Lessons, or events that made 27:
1. Got up the guts to go over to a friends house and swing. Swinging, as you may or may not know, was my favorite activity as a child. So much so that any time I feel any negative emotion is makes it less, and any time I feel a positive emotion it makes it heightened. It is my personal belief that is was the spring board for my healthier mental outlook- and they might never get me to leave their backyard.
2. I quit going to counseling. This was a major event in my life - some even said I graduated, and I feel a bit like I did. The first title for this Blog was "Hey - Where Is My Couch", meaning this was where I was going to vent. Blogging wasn't enough so I went to talk to someone that had skin. Earlier this year I changed the name of my blog to "Sarcastic and Single" because I felt like I was coming to an end of the era of needing a couch (and because someone said that about me). As of a few months ago - that was true, I was at the end of the era of needing a couch. And, so it seems, the end of the era for really needing the blog (of which I already talked about in "Dear Gentle Reader").
3. Year 27 was the year of Little Miss Sunshine. I don't think I could count how many times I have seen this movie in the last year. But it has become a staple of my movie watching.
4. Finally understood my dad, and knew that maybe turning out to be like him wasn't as bad as I had originally suspected. In fact, figured if I did turn out to be like him that would probably be a good thing. I think I get him now, and the original horror of being like him as turned into wonder.
5. I learned that grief comes in many different forms, and can come from many different events - not just death. I spent the entire month of May in grief over the loss of my childhood innocence that my parents and grandparents aren't invincible.
6. I learned that no matter how normal your work shirts look - they do have your company's name on them and shouldn't be worn to social events.
7. Cancun is the closest I have come to heaven on earth. Not sure if it was the combination of the sun, the beach, the language, or the company - but it really was a great time.
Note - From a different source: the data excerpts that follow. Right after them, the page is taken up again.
Pathway: Folate biosynthesis - Geobacter anodireducens
KEGG pathway gao00790
Organism: Geobacter anodireducens (Prokaryotes > Bacteria > Thermodesulfobacteriota > Geobacter)
Only part of this genome's gene assignments is listed here.
Class: Metabolism > Metabolism of cofactors and vitamins

## Tetrahydrofolate biosynthesis, GTP => THF (module M00126, partly present)
Step 1: GTP => Formamidopyrimidine nucleoside triphosphate. GTP + H2O <=> Formamidopyrimidine nucleoside triphosphate (R00428, EC 3.5.4.16). Catalysed by GTP cyclohydrolase IB: A2G06_02255.
Step 2: Formamidopyrimidine nucleoside triphosphate => 2,5-Diaminopyrimidine nucleoside triphosphate. Formamidopyrimidine nucleoside triphosphate + H2O <=> 2,5-Diaminopyrimidine nucleoside triphosphate + Formate (R05046, EC 3.5.4.16). Catalysed by GTP cyclohydrolase IB: A2G06_02255.
Step 3: 2,5-Diaminopyrimidine nucleoside triphosphate <=> 2,5-Diamino-6-(5'-triphosphoryl-3',4'-trihydroxy-2'-oxopentyl)-amino-4-oxopyrimidine (R05048, EC 3.5.4.16). Catalysed by GTP cyclohydrolase IB: A2G06_02255.
Step 4: 2,5-Diamino-6-(5'-triphosphoryl-3',4'-trihydroxy-2'-oxopentyl)-amino-4-oxopyrimidine => 7,8-Dihydroneopterin 3'-triphosphate. 7,8-Dihydroneopterin 3'-triphosphate + H2O <=> 2,5-Diamino-6-(5'-triphosphoryl-3',4'-trihydroxy-2'-oxopentyl)-amino-4-oxopyrimidine (R04639, EC 3.5.4.16). Catalysed by GTP cyclohydrolase IB: A2G06_02255.
Step 5: 7,8-Dihydroneopterin 3'-triphosphate => Dihydroneopterin phosphate. Reaction R04638. No gene of this genome is placed on this step.
Step 6: Dihydroneopterin phosphate => 7,8-Dihydroneopterin. Reaction R04621. No gene of this genome is placed on this step.
Step 7: 7,8-Dihydroneopterin => 6-(Hydroxymethyl)-7,8-dihydropterin. Reaction R03504. No gene of this genome is placed on this step.
Step 8: 6-(Hydroxymethyl)-7,8-dihydropterin => 6-Hydroxymethyl-7,8-dihydropterin diphosphate. ATP + 6-(Hydroxymethyl)-7,8-dihydropterin <=> AMP + 6-Hydroxymethyl-7,8-dihydropterin diphosphate (R03503, EC 2.7.6.3). Catalysed by 2-amino-4-hydroxy-6-hydroxymethyldihydropteridine diphosphokinase: A2G06_14005.
Step 9: From the product of step 7: 6-(Hydroxymethyl)-7,8-dihydropterin => Dihydropteroate. 6-(Hydroxymethyl)-7,8-dihydropterin + 4-Aminobenzoate <=> Dihydropteroate + H2O (R03066, EC 2.5.1.15). Catalysed by dihydropteroate synthase: A2G06_07870.
Step 10: From the product of step 8: 6-Hydroxymethyl-7,8-dihydropterin diphosphate => Dihydropteroate. 6-Hydroxymethyl-7,8-dihydropterin diphosphate + 4-Aminobenzoate <=> Diphosphate + Dihydropteroate (R03067, EC 2.5.1.15). Catalysed by dihydropteroate synthase: A2G06_07870.
Step 11: Dihydropteroate => Dihydrofolate. ATP + Dihydropteroate + L-Glutamate <=> ADP + Orthophosphate + Dihydrofolate (R02237, EC 6.3.2.12, 6.3.2.17). Catalysed by dihydrofolate synthase / folylpolyglutamate synthase: A2G06_05660.
Step 12: Dihydrofolate <=> Tetrahydrofolate. Tetrahydrofolate + NAD+ <=> Dihydrofolate + NADH + H+ (R00936, EC 1.5.1.3). Catalysed by dihydrofolate reductase: A2G06_03005. Alternatively: Tetrahydrofolate + NADP+ <=> Dihydrofolate + NADPH + H+ (R00939, EC 1.5.1.3). Catalysed by dihydrofolate reductase: A2G06_03005.

## PreQ1 biosynthesis, GTP => 7-Aminomethyl-7-deazaguanine (module M00988, partly present)
Step 1: GTP => Formamidopyrimidine nucleoside triphosphate. Reaction R00428 (A2G06_02255), as in step 1 of module M00126.
Step 2: Formamidopyrimidine nucleoside triphosphate => 2,5-Diaminopyrimidine nucleoside triphosphate. Reaction R05046 (A2G06_02255), as in step 2 of module M00126.
Step 3: 2,5-Diaminopyrimidine nucleoside triphosphate => 2,5-Diamino-6-(5'-triphosphoryl-3',4'-trihydroxy-2'-oxopentyl)-amino-4-oxopyrimidine. Reaction R05048 (A2G06_02255), as in step 3 of module M00126.
Step 4: 2,5-Diamino-6-(5'-triphosphoryl-3',4'-trihydroxy-2'-oxopentyl)-amino-4-oxopyrimidine => 7,8-Dihydroneopterin 3'-triphosphate. Reaction R04639 (A2G06_02255), as in step 4 of module M00126.
Step 5: 7,8-Dihydroneopterin 3'-triphosphate => 6-Carboxy-5,6,7,8-tetrahydropterin. 7,8-Dihydroneopterin 3'-triphosphate + H2O <=> 6-Carboxy-5,6,7,8-tetrahydropterin + Acetaldehyde + Triphosphate (R09959, EC 4.1.2.50). Catalysed by 6-pyruvoyltetrahydropterin/6-carboxytetrahydropterin synthase: A2G06_08370.
Step 6: 6-Carboxy-5,6,7,8-tetrahydropterin => 7-Carboxy-7-carbaguanine. Reaction R10002. No gene of this genome is placed on this step.
Step 7: 7-Carboxy-7-carbaguanine => 7-Cyano-7-carbaguanine. 2 ATP + Ammonia + 7-Carboxy-7-carbaguanine <=> 2 AMP + 2 Diphosphate + 7-Cyano-7-carbaguanine (R09978, EC 6.3.4.20). Catalysed by 7-cyano-7-deazaguanine synthase: A2G06_02250.
Step 8: 7-Cyano-7-carbaguanine => 7-Aminomethyl-7-carbaguanine. Reaction R07605. No gene of this genome is placed on this step.

## Further reactions
- 7,8-Dihydroneopterin 3'-triphosphate => 6-Pyruvoyltetrahydropterin. 7,8-Dihydroneopterin 3'-triphosphate <=> 6-Pyruvoyltetrahydropterin + Triphosphate (R04286, EC 4.2.3.12). Catalysed by 6-pyruvoyltetrahydropterin/6-carboxytetrahydropterin synthase: A2G06_08370.
- GTP => (8S)-3',8-Cyclo-7,8-dihydroguanosine 5'-triphosphate. GTP + S-Adenosyl-L-methionine + Reduced acceptor <=> (8S)-3',8-Cyclo-7,8-dihydroguanosine 5'-triphosphate + 5'-Deoxyadenosine + L-Methionine + Acceptor (R09394, EC 4.1.99.22). Catalysed by GTP 3',8-cyclase: A2G06_14815.
- (8S)-3',8-Cyclo-7,8-dihydroguanosine 5'-triphosphate => Precursor Z. (8S)-3',8-Cyclo-7,8-dihydroguanosine 5'-triphosphate + H2O <=> Precursor Z + Diphosphate (R11372, EC 4.6.1.17). Catalysed by cyclic pyranopterin monophosphate synthase: A2G06_04080.
- Molybdopterin => Adenylated molybdopterin. ATP + Molybdopterin <=> Diphosphate + Adenylated molybdopterin (R09726, EC 2.7.7.75). Catalysed by molybdopterin adenylyltransferase: A2G06_04075.
- 4-(beta-D-Ribofuranosyl)aniline 5'-phosphate + 6-Hydroxymethyl-7,8-dihydropterin diphosphate => N-[(7,8-Dihydropterin-6-yl)methyl]-4-(beta-D-ribofuranosyl)aniline 5'-phosphate. 6-Hydroxymethyl-7,8-dihydropterin diphosphate + 4-(beta-D-Ribofuranosyl)aniline 5'-phosphate <=> N-[(7,8-Dihydropterin-6-yl)methyl]-4-(beta-D-ribofuranosyl)aniline 5'-phosphate + Diphosphate (R10339, EC 2.5.1.105). Catalysed by 7,8-dihydropterin-6-yl-methyl-4-(beta-D-ribofuranosyl)aminobenzene 5'-phosphate synthase: A2G06_01775.
- Dihydrofolate <=> Folate. Dihydrofolate + NAD+ <=> Folate + NADH + H+ (R02235, EC 1.5.1.3). Catalysed by dihydrofolate reductase: A2G06_03005.
- Folate => Tetrahydrofolate. Tetrahydrofolate + 2 NAD+ <=> Folate + 2 NADH + 2 H+ (R00937, EC 1.5.1.3). Catalysed by dihydrofolate reductase: A2G06_03005.
- Tetrahydrofolate <=> THF-L-glutamate. ATP + Tetrahydrofolate + L-Glutamate <=> ADP + Orthophosphate + THF-L-glutamate (R00942, EC 6.3.2.17). Catalysed by dihydrofolate synthase / folylpolyglutamate synthase: A2G06_05660.
- Folate => Tetrahydrofolate. Tetrahydrofolate + 2 NADP+ <=> Folate + 2 NADPH + 2 H+ (R00940, EC 1.5.1.3). Catalysed by dihydrofolate reductase: A2G06_03005.
- Dihydrofolate <=> Folate. Dihydrofolate + NADP+ <=> Folate + NADPH + H+ (R02236, EC 1.5.1.3). Catalysed by dihydrofolate reductase: A2G06_03005.
- 7,8-Dihydrobiopterin => Tetrahydrobiopterin. Tetrahydrobiopterin + NADP+ <=> 7,8-Dihydrobiopterin + NADPH + H+ (R11765, EC 1.5.1.3). Catalysed by dihydrofolate reductase: A2G06_03005.
- Molybdoenzyme molybdenum cofactor => Guanylyl molybdenum cofactor. Molybdoenzyme molybdenum cofactor + GTP <=> Guanylyl molybdenum cofactor + Diphosphate (R11581, EC 2.7.7.77). Catalysed by molybdopterin-guanine dinucleotide biosynthesis protein: A2G06_14820.
- Chorismate => 4-Amino-4-deoxychorismate. Chorismate + L-Glutamine <=> 4-Amino-4-deoxychorismate + L-Glutamate (R01716, EC 2.6.1.85). Catalysed by para-aminobenzoate synthetase / 4-amino-4-deoxychorismate lyase: A2G06_02795.
- 4-Amino-4-deoxychorismate => 4-Aminobenzoate. 4-Amino-4-deoxychorismate <=> 4-Aminobenzoate + Pyruvate (R05553, EC 4.1.3.38). Catalysed by para-aminobenzoate synthetase / 4-amino-4-deoxychorismate lyase: A2G06_02795.
- THF-polyglutamate <=> THF-polyglutamate. ATP + THF-polyglutamate(n) + L-Glutamate <=> ADP + Orthophosphate + THF-polyglutamate(n+1) (R04241, EC 6.3.2.17). Catalysed by dihydrofolate synthase / folylpolyglutamate synthase: A2G06_05660.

Only the second vacation spot that I can truly say I will go back again.
8. Wendy's disappeared from St. Louis. I never knew how much I liked Wendy's until it was gone. Now I have to travel an hour if I want a Jr. Bacon Cheese Burger, and that is just wrong. And "Oh the humanity" when they show a Wendy's commercial on TV.
9. I will not spend another New Year's Eve at a party - unless it involves a movie marathon, and me laying around in sweats eating ice cream.
10. I decided that someday I want to write. Whether it be an essay, a story, a term paper, or an instructional manual. I just know that somewhere inside of me there is a writer that wants to come out. It may not be during 28, it may not be until 82, but she is in there . . . I think she is just scared.